* [EXERCISE GOAL]: Reproduce only the lines of the material below that start at the line containing "- NR3C1 (nuclear" and stop at the line containing "- NFKB1 (nuclear". Keep both end lines.

* [SUPPLIED MATERIAL]:
★ ★ ★ ★ ★

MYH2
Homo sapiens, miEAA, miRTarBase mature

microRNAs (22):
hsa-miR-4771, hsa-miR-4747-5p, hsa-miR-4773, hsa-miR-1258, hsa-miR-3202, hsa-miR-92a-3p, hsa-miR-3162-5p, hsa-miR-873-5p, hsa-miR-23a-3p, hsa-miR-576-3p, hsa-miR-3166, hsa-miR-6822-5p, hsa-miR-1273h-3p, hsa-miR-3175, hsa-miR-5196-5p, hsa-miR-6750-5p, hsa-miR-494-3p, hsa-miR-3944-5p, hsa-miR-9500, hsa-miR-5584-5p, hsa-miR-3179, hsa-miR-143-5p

★ ★ ★ ★ ★

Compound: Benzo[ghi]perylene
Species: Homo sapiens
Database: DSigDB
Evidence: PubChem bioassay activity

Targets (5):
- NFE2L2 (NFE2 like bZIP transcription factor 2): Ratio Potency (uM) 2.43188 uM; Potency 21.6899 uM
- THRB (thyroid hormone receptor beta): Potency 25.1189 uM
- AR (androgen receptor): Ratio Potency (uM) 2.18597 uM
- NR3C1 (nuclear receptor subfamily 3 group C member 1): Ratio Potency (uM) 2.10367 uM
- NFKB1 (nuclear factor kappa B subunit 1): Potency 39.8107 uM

★ ★ ★ ★ ★

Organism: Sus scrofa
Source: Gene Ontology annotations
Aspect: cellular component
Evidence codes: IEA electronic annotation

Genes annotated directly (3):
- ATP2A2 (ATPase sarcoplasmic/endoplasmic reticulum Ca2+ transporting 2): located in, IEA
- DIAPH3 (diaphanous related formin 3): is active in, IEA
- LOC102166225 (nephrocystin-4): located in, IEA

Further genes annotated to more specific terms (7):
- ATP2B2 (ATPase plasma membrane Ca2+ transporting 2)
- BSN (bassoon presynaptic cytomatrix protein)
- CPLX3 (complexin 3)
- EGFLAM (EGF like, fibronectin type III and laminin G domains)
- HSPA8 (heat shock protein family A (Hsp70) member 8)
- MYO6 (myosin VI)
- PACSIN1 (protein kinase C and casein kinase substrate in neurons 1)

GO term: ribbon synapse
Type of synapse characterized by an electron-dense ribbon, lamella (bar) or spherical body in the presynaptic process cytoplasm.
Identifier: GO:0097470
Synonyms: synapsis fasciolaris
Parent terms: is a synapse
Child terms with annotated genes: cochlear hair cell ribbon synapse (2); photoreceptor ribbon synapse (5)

★ ★ ★ ★ ★

* [ANSWER SPACE]:
- NR3C1 (nuclear receptor subfamily 3 group C member 1): Ratio Potency (uM) 2.10367 uM
- NFKB1 (nuclear factor kappa B subunit 1): Potency 39.8107 uM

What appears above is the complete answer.